Tournesol la regarda d'un air sévère. Quand Hope parlait ainsi, elle ne pouvait s'empêcher de penser qu'elle n'était qu'une enfant. Elle ne comprenait pas encore ce qu'être un adulte impliquait.

-Alors écoute, parce que c'est important. Lorsqu'on a un enfant, on souhaite rester avec lui pour toujours. S'en séparer, c'est vraiment douloureux. Cependant, quand faire rester des enfants implique de les mettre en danger, un parent responsable doit faire tout ce qui est en son pouvoir pour les protéger. J'adopte des enfants, alors tu n'imagines pas combien j'en ai vu partir pour la traversée. Et lorsqu'ils partent, je verse certes quelques larmes, mais je souris aussi. Parce que c'est un de mes fils que j'ai pu sauver.

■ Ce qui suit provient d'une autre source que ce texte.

# Biosynthesis of unsaturated fatty acids - Ectopseudomonas mendocina ymp
KEGG pathway pmy01040
Organism: Ectopseudomonas mendocina ymp (Prokaryotes > Bacteria > other Gammaproteobacteria > Ectopseudomonas)
Class: Metabolism > Lipid metabolism

Reactions:
- Palmitoyl-CoA => Hexadecanoic acid. Palmitoyl-CoA + H2O <=> CoA + Hexadecanoic acid (R01274, EC 3.1.2.2, 3.1.2.20, 3.1.2.-). Catalysed by acyl-CoA thioesterase I: Pmen_2558; acyl-CoA thioesterase II: Pmen_3719; acyl-CoA thioesterase: Pmen_0082.
- Stearoyl-CoA => Oleoyl-CoA. Stearoyl-CoA + 2 Ferrocytochrome b5 + Oxygen + 2 H+ <=> Oleoyl-CoA + 2 Ferricytochrome b5 + 2 H2O (R02222, EC 1.14.19.1). Catalysed by stearoyl-CoA desaturase (Delta-9 desaturase): Pmen_4308.
- Links Stearoyl-CoA and Oleoyl-CoA. Stearoyl-CoA + NADPH + H+ + Oxygen <=> Oleoyl-CoA + NADP+ + 2 H2O (R12048, EC 1.14.19.-). Catalysed by NADPH-dependent stearoyl-CoA 9-desaturase: Pmen_0669; stearoyl-CoA 9-desaturase NADPH oxidoreductase: Pmen_0668.
- Palmitoyl-CoA => Palmitoleoyl-CoA. Palmitoyl-CoA + 2 Ferrocytochrome b5 + Oxygen + 2 H+ <=> Palmitoleoyl-CoA + 2 Ferricytochrome b5 + 2 H2O (R12173, EC 1.14.19.1). Catalysed by stearoyl-CoA desaturase (Delta-9 desaturase): Pmen_4308.
Cysteine biosynthesis in Lutimonas YSD2104

Genome GCF_030503675.1 (Bacteroidota); 6 of 8 orthologous groups present.

- CysN, Sulfate adenylyltransferase large subunit (COG2895; EC 2.7.7.4): QZH61_RS06180 (WP_302045427.1, 418 aa)
  sulfate + ATP + H(+) = adenosine 5'-phosphosulfate + diphosphate
- CysC, Adenylylsulfate kinase (COG0529; EC 2.7.1.25): QZH61_RS06170 (WP_302045425.1, 197 aa)
  adenosine 5'-phosphosulfate + ATP = 3'-phosphoadenylyl sulfate + ADP + H(+)
- CysH, Phosphoadenylyl sulfate (PAPS) reductase (COG0175; EC 1.8.4.8): QZH61_RS06175 (WP_302045426.1, 301 aa), QZH61_RS11675 (WP_302043506.1, 213 aa), QZH61_RS15275 (WP_302044189.1, 223 aa)
  [thioredoxin]-disulfide + sulfite + adenosine 3',5'-bisphosphate + 2 H(+) = [thioredoxin]-dithiol + 3'-phosphoadenylyl sulfate
- CysI, Sulfite reductase beta subunit (hemoprotein) (COG0155; EC 1.8.1.2): QZH61_RS11680 (WP_302043507.1, 702 aa)
  hydrogen sulfide + 3 NADP(+) + 3 H2O = sulfite + 3 NADPH + 4 H(+)
- CysE, Serine acetyltransferase (COG1045; EC 2.3.1.30): QZH61_RS02325 (WP_302044710.1, 168 aa), QZH61_RS12585 (WP_302043672.1, 266 aa)
  L-serine + acetyl-CoA = O-acetyl-L-serine + CoA
- CysK, Cysteine synthase (COG0031; EC 2.5.1.47): QZH61_RS09755 (WP_302043143.1, 453 aa), QZH61_RS10450 (WP_302043276.1, 345 aa), QZH61_RS12590 (WP_302043673.1, 299 aa)
  O-acetyl-L-serine + hydrogen sulfide = L-cysteine + acetate
Not found in this genome: MET3 (COG2046), CysJ (COG0369)
Organism: Piscirickettsia salmonis LF-89 ATCC VR-1361, genome GCF_000300295.4 (Gammaproteobacteria); 1 of 8 orthologous groups of one pathway present.

- CysH, Phosphoadenylyl sulfate (PAPS) reductase (COG0175; EC 1.8.4.8): PSLF89_RS29270 (WP_048876062.1, 251 aa)
  [thioredoxin]-disulfide + sulfite + adenosine 3',5'-bisphosphate + 2 H(+) = [thioredoxin]-dithiol + 3'-phosphoadenylyl sulfate
Not found in this genome: CysN (COG2895), MET3 (COG2046), CysC (COG0529), CysJ (COG0369), CysI (COG0155), CysE (COG1045), CysK (COG0031)

Pathway or system: Cysteine biosynthesis.
Organism: Ferrigenium kumadai An22, genome GCF_018324385.1 (Betaproteobacteria); 5 of 8 orthologous groups of one pathway present.

- CysN, Sulfate adenylyltransferase large subunit (COG2895; EC 2.7.7.4): FGKAn22_RS09185 (WP_212785349.1, 417 aa)
  sulfate + ATP + H(+) = adenosine 5'-phosphosulfate + diphosphate
- CysH, Phosphoadenylyl sulfate (PAPS) reductase (COG0175; EC 1.8.4.8): FGKAn22_RS09190 (WP_212785350.1, 301 aa), FGKAn22_RS09195 (WP_212785351.1, 237 aa)
  [thioredoxin]-disulfide + sulfite + adenosine 3',5'-bisphosphate + 2 H(+) = [thioredoxin]-dithiol + 3'-phosphoadenylyl sulfate
- CysI, Sulfite reductase beta subunit (hemoprotein) (COG0155; EC 1.8.1.2): FGKAn22_RS09205 (WP_212785353.1, 581 aa)
  hydrogen sulfide + 3 NADP(+) + 3 H2O = sulfite + 3 NADPH + 4 H(+)
- CysE, Serine acetyltransferase (COG1045; EC 2.3.1.30): FGKAn22_RS03450 (WP_246487448.1, 242 aa), FGKAn22_RS05335 (WP_212787160.1, 256 aa)
  L-serine + acetyl-CoA = O-acetyl-L-serine + CoA
- CysK, Cysteine synthase (COG0031; EC 2.5.1.47): FGKAn22_RS04875 (WP_212786858.1, 295 aa), FGKAn22_RS09415 (WP_212785393.1, 334 aa), FGKAn22_RS11260 (WP_212785727.1, 324 aa)
  O-acetyl-L-serine + hydrogen sulfide = L-cysteine + acetate
Not found in this genome: MET3 (COG2046), CysC (COG0529), CysJ (COG0369)

Pathway or system: Cysteine biosynthesis.
Organism: Saccharum spontaneum
Source: MapMan bin assignment (PLAZA 5.0)

Pyrroline-5-carboxylate synthetase (9):
Sspon.03G0002750-1A Sspon.03G0002750-1P Sspon.03G0002750-2C Sspon.03G0002750-3D Sspon.07G0006580-1A Sspon.07G0006580-2B Sspon.07G0006600-1A Sspon.07G0006600-2B Sspon.07G0023330-1B

Pyrroline-5-carboxylate reductase (4):
Sspon.03G0026720-1B Sspon.03G0026720-1T Sspon.03G0026720-2C Sspon.03G0026720-3D

MapMan bin: Amino acid metabolism > biosynthesis > glutamate family > glutamate-derived amino acids > proline > main pathway
Identifier: 4.1.1.1.4.1
Parent terms: is a Amino acid metabolism > biosynthesis > glutamate family > glutamate-derived amino acids > proline
Child terms with annotated genes: Amino acid metabolism > biosynthesis > glutamate family > glutamate-derived amino acids > proline > main pathway > pyrroline-5-carboxylate synthetase (9); Amino acid metabolism > biosynthesis > glutamate family > glutamate-derived amino acids > proline > main pathway > pyrroline-5-carboxylate reductase (4)
71. Phosphatidylglycerophosphate transport via ABC system (n-C14:0, periplasm)
   ATP [cytosol] + H2O [cytosol] + Phosphatidylglycerophosphate (ditetradecanoyl, n-C14:0) [cytosol] => ADP [cytosol] + H+ [cytosol] + Phosphate [cytosol] + Phosphatidylglycerophosphate (ditetradecanoyl, n-C14:0) [periplasm]
   Genes: WP_058318818.1

72. Phosphatidylglycerophosphate transport via ABC system (n-C14:1, periplasm)
   ATP [cytosol] + H2O [cytosol] + Phosphatidylglycerophosphate (ditetradec-7-enoyl, n-C14:1) [cytosol] => ADP [cytosol] + H+ [cytosol] + Phosphate [cytosol] + Phosphatidylglycerophosphate (ditetradec-7-enoyl, n-C14:1) [periplasm]
   Genes: WP_058318818.1

73. Phosphatidylglycerophosphate transport via ABC system (n-C16:0, periplasm)
   ATP [cytosol] + H2O [cytosol] + Phosphatidylglycerophosphate (dihexadecanoyl, n-C16:0) [cytosol] => ADP [cytosol] + H+ [cytosol] + Phosphate [cytosol] + Phosphatidylglycerophosphate (dihexadecanoyl, n-C16:0) [periplasm]
   Genes: WP_058318818.1 or WP_058318967.1

74. Phosphatidylglycerophosphate transport via ABC system (n-C16:1, periplasm)
   ATP [cytosol] + H2O [cytosol] + Phosphatidylglycerophosphate (dihexadec-9-enoyl, n-C16:1) [cytosol] => ADP [cytosol] + H+ [cytosol] + Phosphate [cytosol] + Phosphatidylglycerophosphate (dihexadec-9-enoyl, n-C16:1) [periplasm]
   Genes: WP_058318818.1 or WP_058318967.1

75. Phosphatidylglycerophosphate transport via ABC system (n-C18:0, periplasm)
   ATP [cytosol] + H2O [cytosol] + Phosphatidylglycerophosphate (dioctadecanoyl, n-C18:0) [cytosol] => ADP [cytosol] + H+ [cytosol] + Phosphate [cytosol] + Phosphatidylglycerophosphate (dioctadecanoyl, n-C18:0) [periplasm]
   Genes: WP_058318818.1 or WP_058318967.1

76. Phosphatidylglycerophosphate transport via ABC system (n-C18:1, periplasm)
   ATP [cytosol] + H2O [cytosol] + Phosphatidylglycerophosphate (dioctadec-11-enoyl, n-C18:1) [cytosol] => ADP [cytosol] + H+ [cytosol] + Phosphate [cytosol] + Phosphatidylglycerophosphate (dioctadec-11-enoyl, n-C18:1) [periplasm]
   Genes: WP_058318818.1 or WP_058318967.1

77. H+/Propionate symporter (periplasm)
   H+ [periplasm] + Propionate (n-C3:0) [periplasm] => H+ [cytosol] + Propionate (n-C3:0) [cytosol]
   Genes: WP_058317472.1

78. Na+/Propionate symporter (periplasm)
   Sodium [periplasm] + Propionate (n-C3:0) [periplasm] => Sodium [cytosol] + Propionate (n-C3:0) [cytosol]
   Genes: WP_058317472.1

79. L-proline transport via ABC system (periplasm)
   ATP [cytosol] + H2O [cytosol] + L-Proline [periplasm] => ADP [cytosol] + H+ [cytosol] + Phosphate [cytosol] + L-Proline [cytosol]
   Genes: (WP_058319916.1 and WP_058319917.1 and WP_058320031.1) or (WP_058318681.1 and WP_058318682.1 and WP_058318683.1 and WP_058318684.1)

80. L-Prolinylglycine (Pro-Gly) transport via ABC system (periplasm)
   ATP [cytosol] + H2O [cytosol] + L-Prolinylglycine [periplasm] => ADP [cytosol] + H+ [cytosol] + Phosphate [cytosol] + L-Prolinylglycine [cytosol]

81. Putrescine transport via ABC system (periplasm), EC 3.6.3.31
   ATP [cytosol] + H2O [cytosol] + Putrescine [periplasm] => ADP [cytosol] + H+ [cytosol] + Phosphate [cytosol] + Putrescine [cytosol]
   Genes: WP_058319161.1 or (WP_058319156.1 and WP_058319157.1 and WP_058319158.1 and WP_058319441.1) or (WP_058319161.1 and WP_058319162.1 and WP_058319163.1 and WP_058319164.1)

82. Pyruvate reversible transport via proton symport (periplasm)
   H+ [periplasm] + Pyruvate [periplasm] <=> H+ [cytosol] + Pyruvate [cytosol]
   Genes: WP_058317472.1

83. Pyruvate transport via sodium symport
   Sodium [periplasm] + Pyruvate [periplasm] => Sodium [cytosol] + Pyruvate [cytosol]
   Genes: WP_058317472.1

84. D-ribose transport via ABC system (periplasm), EC 3.6.3.17
   ATP [cytosol] + H2O [cytosol] + D-Ribose [periplasm] => ADP [cytosol] + H+ [cytosol] + Phosphate [cytosol] + D-Ribose [cytosol]
   Genes: WP_058317882.1 and WP_058319846.1 and WP_058319847.1

85. Salmochelin S4 transport via ABC system periplasm
   ATP [cytosol] + H2O [cytosol] + Salmochelin-S4 [cytosol] => ADP [cytosol] + H+ [cytosol] + Phosphate [cytosol] + Salmochelin-S4 [periplasm]
   Genes: WP_082645421.1

86. Spermidine transport via ABC system (periplasm), EC 3.6.3.31
   ATP [cytosol] + H2O [cytosol] + Spermidine [periplasm] => ADP [cytosol] + H+ [cytosol] + Phosphate [cytosol] + Spermidine [cytosol]
   Genes: WP_058319161.1 and WP_058319162.1 and WP_058319163.1 and WP_058319164.1

87. Urea transport via facilitate diffusion (periplasm)
   Urea [periplasm] <=> Urea [cytosol]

Je me suis occupée de plus de vingt enfants et seulement deux ont été pris par la milice. Pourtant mes enfants sont tous, comme moi, des Exclus. Dans les deux cas, c'étaient des enfants qui avaient refusé de partir. Alors même si dire adieu à ses enfants est difficile, il y a une grande différence entre les savoir en sûreté ou en danger. Lorsque j'ai rejoint la Rose Noire, je l'ai fait pour Vanessa. Alors que je n'étais qu'une enfant Exclue, elle m'a aidée à grandir et m'a permis de devenir adulte. J'ai voulu rendre la pareille à d'autres enfants. Je ne peux pas m'occuper d'autant de fils avec mes faibles moyens, alors avec d'autres membres, on s'entraide pour leur offrir un avenir. La Rose Noire, ce n'est pas que partir se battre. Moi-même ne rejoindrai pas le combat. Beaucoup d'entre nous nous contentons de rendre le royaume un peu plus juste en aidant ceux qui sont près de nous. Moi avec d'autres, j'aide les enfants en leur offrant la traversée.

Le reste de la journée fut agréable. Ben et Hope restèrent avec les enfants et jouèrent avec eux. Plus tard, Lavande arriva pour s'assurer que tous les enfants étaient en bonne santé. Il fut suivi par Criss, qui vint prendre des nouvelles de son fils. Et ainsi, dans un bâtiment délabré, toutes ces personnes qui n'avaient aucun lien de sang ressemblaient réellement à une famille.

Enfin, Hope et Ben sortirent de bonne humeur. Ils avaient, par-dessus le marché, reçu des félicitations pour leurs affiches, qui avaient eu un franc succès. L'ambiance au Gouffre avait bien changé. Les regards des gens semblaient plus vivants, les sourires plus sincères, les démarches plus assurées. En peu de temps, beaucoup avaient compris que l'entraide était la meilleure arme contre la misère et, ceux qui pouvaient se le permettre, commençaient à apporter de légères contributions. La suprématie des Bleus se faisait moins pesante. L'impression de ne vivre que pour survivre commençait à disparaître. Même le Soleil, qui commençait tout doucement à se coucher, semblait plus lumineux.

Hope sourit, heureuse. Puis, une pensée la frappa soudainement. Elle venait peut-être de côtoyer le traître de la Rose Noire, de lui parler et de rire avec lui. Mais elle n'avait pas laissé le doute et la méfiance gâcher son après-midi. Car c'était dans les moments où le bonheur était à son paroxysme que l'on s'autorisait à fermer les yeux.